Türkiye tarım potansiyeli yüksek, dünyada yetişmeyen birçok ürünü yetiştirebilen bir ülkedir. Tarımın GSYH içerisindeki payı yüzde 5,6’dır. Tarımsal hâsıla 45 milyar dolar, ihracatımız ise 25 milyar dolardır. Tarımda kişi başı gelir 3 bin doların altındadır. Bu tabloyu değiştirmeliyiz. Hedefimiz 100 milyar dolar hasılası olan, 50 milyar dolar ihracat yapan ve çiftçisinin refahını sağlamış bir tarım sektörü olmalıdır. Bu hedefe ulaşmak için çiftçiyi merkeze alan devlet politikalarına ihtiyaç vardır. Tarım sektöründe uygulanacak devlet politikaları değişen hükümetlere ve bakanlara göre değişmemeli, kalıcı olmalıdır.

TARIM NÜFUSU AZALIYOR

Tarım nüfusu hızlı bir şekilde azalıyor. Gençlerimizi kırsalda tutmak oldukça zorlaştı. Kadın çiftçilerimiz üretimde olmazsa ülkeyi doyuramayız. Tarım sektöründe çalışanların yaklaşık yarısı kadın çiftçilerimizdir. Ülkenin tarımsal üretimine büyük katkı sağlayan kadın çiftçilerimizin yüzde 94,5’u Sosyal Güvenlik Sistemine dâhil değildir. Gençlerimizin ve kadınlarımızın Sosyal Güvenlik Kurumu primlerinin yarısının devlet tarafından karşılanması Sosyal Güvenlik Sistemine girmelerini kolaylaştırır.
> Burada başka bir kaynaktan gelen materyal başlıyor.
# ZNF14 (zinc finger protein 14)

Organism: Homo sapiens
Source: ChEA3 tissue library, innate immunity
Content: genes co-expressed with the factor in samples of this tissue

Co-expressed genes (300):
RPL23AP46, ZFP82, RP11-90P5.1, HMGN2P11, RP11-627K11.3, RPL12P11, BNIP3P10, TAS2R31, DNAJC19P4, CARD18, RP11-98H4.4, CTD-2272D18.2, UBE2V2P2, PPP1R12BP1, BTF3P13, KRT18P40, RP11-928F19.3, COX5BP8, AF121897.4, RP11-613H2.1, RP11-813P10.1, RANP8, MS4A8, AC006499.3, RARRES2P10,
RP11-79L9.2, RP5-827A12.2, LL22NC03-84E4.13, AC007327.6, ZNF652P1, RP11-169K19.1, OR1N2, AC125238.3, YWHAEP3, CHAT, TAS2R40, ERICH5, RP11-810H18.1, RPS21P1, STX8P1, C11orf16, AC018442.1, HSPE1P11, RP11-556O9.4, RP11-120I21.3, OR11J5P, RP11-471L13.3, TRBV8-2, RP11-32P22.1, ERVV-2,
RP11-294C11.10, ART2P, KCNJ18, CTD-2345M20.2, RP11-819M15.1, CTC-329H14.1, GUCA1B, PPY, ACTG1P24, RP11-57C19.6, SERINC4, RP11-324J13.3, GTF2IP23, RP11-798K23.5, XXBAC-B562F10.11, TRGJP1, FBXO27, RP1-228P16.7, LAMTOR5P1, ZNF676, PTTG2, RP11-325L12.3, CT476828.11, CT476828.22, CYCSP42,
KRT8P26, CENPVL1, RP11-141O19.1, RPL13P4, RP1-149A16.16, XCR1, ZNF611, SRP68P2, ASCL4, KRT8P44, FDXACB1, PDZK1P1, OR6K1P, ZSCAN9, CUBNP3, SNX19P2, MPP3, CTD-2244C20.1, ASTE1, CFAP20DC, TRGV9, FDPSP7, ACTG1P14, RP13-638C3.6, RAD51AP1P1,
MTND4LP1, HLA-DOB, GS1-257G1.1, TPM3P6, NHLRC1, MAP2K1P1, CTB-31N19.2, DOCK9, RP11-472I20.5, THEMIS3P, PSMD8P1, ZNF763, SPMAP2, RP11-454L9.2, GABRB1, RPL5P17, RP11-332L8.1, AC004158.1, RGPD3, BOLL, LHX6, OR10AE1P, UBE2V1P1, GCSAM, ITGA2B,
PFN1P4, RP11-426L16.10, GAPDHP39, OCLN, NUTM2HP, FRMPD2, RP11-466C23.5, SMC1B, MTCYBP3, DUX4L27, RPL35AP32, TRGV4, HYDIN2, CTD-2021A8.3, OR8B2, MPPE1, RIMKLBP2, CELP, CLEC1A, HNRNPA1P41, SPRTN, LRIT3, GPER1, RPL21P28, SIM1,
SPDYE8, CTD-2021A8.2, TGDS, FAM197Y7, RP11-368M16.3, RP5-867C24.1, ZNF790, SMG1P6, SLC25A14, NUTM2G, CCDC74A, TENT5B, CTD-2063L20.1, RPS6KB1, AKR1B10, CLEC18A, TMEM156, POLR2J2, NBPF3, GLYATL2, ZNF252P, GAGE1, GRAMD2A, ZNF766, RPL23AP55,
TAF7L, RBP5, HMBS, RPL29P25, CRIP3, RDM1, NIT1, RP11-329A14.1, AC010886.2, MRPL37P1, TMEM239, ARFGAP2, LGI4, CNR2, ZNF439, MTHFD2P7, EIF4BP2, RP11-678D18.1, ENO4, BCAS1, ENPP1, PAH, ZIM3, RSU1P2, FOXRED2,
FSD2, ZNF555, RP11-382D8.5, CNTN6, RPL7P36, ZNF564, CNN2P4, OR4A14P, SLC66A1LP, PRR19, WRAP73, RP11-335G20.7, FLT3, INPP4B, LRIG2, RPL23AP43, PAPOLG, UBL7, AL356585.1, AL356585.2, RP11-157L3.11, ZNF234, NOA1, ZNF433, RPS21P4,
AC068533.7, ZNF641, ZNF34, TRIM15, RP11-231P20.2, RP11-812I20.2, PTPRVP, IP6K2, CPVL, DSG3, CTD-2651B20.4, RP11-270M14.1, DUSP18, FOXD4L5, CTC-359D24.3, FRG2, CLPS, STMND1, G6PC1, ZSCAN10, CCDC157, PPP1R3G, ZNF709, MKS1, ZNF2,
VSIG1, ZNF140, SAAL1, ZNF750, RP11-574M7.1, ELF5, TMEM92, RPSAP5, FITM2, FAM216B, DPY19L2P1, RP11-85G20.2, FLJ42102, CAPN8, CFHR1, CCR6, ZNF527, PSMC6, AAAS, CLEC9A, TTI2, ZNF20, ZNF583, ZNF486, ETFDH,
NAT1, MTX2, AP001052.1, GTF2IP11, MTND6P18, RP11-407P18.1, NAGS, ZNF613, BMS1P4, RP11-366M4.15, TAT, SMIM8, TAMM41, RPL21P122, EIF3L, JAG2, RP11-1023L17.2, CD300LG, HMOX2, RP11-458D21.5, RP11-7D5.2, RUBCNL, ABHD18, RP11-310N16.1, AC005752.10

Türkiye’de sağlıklı bir tarım envanteri yoktur. 2001 yılındaki veriler halen kullanılmaktadır. İşletme sayısı, arazi büyüklüğü, parsel sayısı, kimyasal gübre, zirai ilaç kullanımı, hayvan sayılarıyla ilgili veriler sağlıklı değildir. Mevcudu bilmeden üretimle ilgili orta ve uzun vadeli planlamaları yapamazsınız. Türkiye’nin acil olarak tarım istatistiklerini güncellemesi gerekir. Bu çalışmaya Ziraat Odaları olarak katkı vermeye hazırız.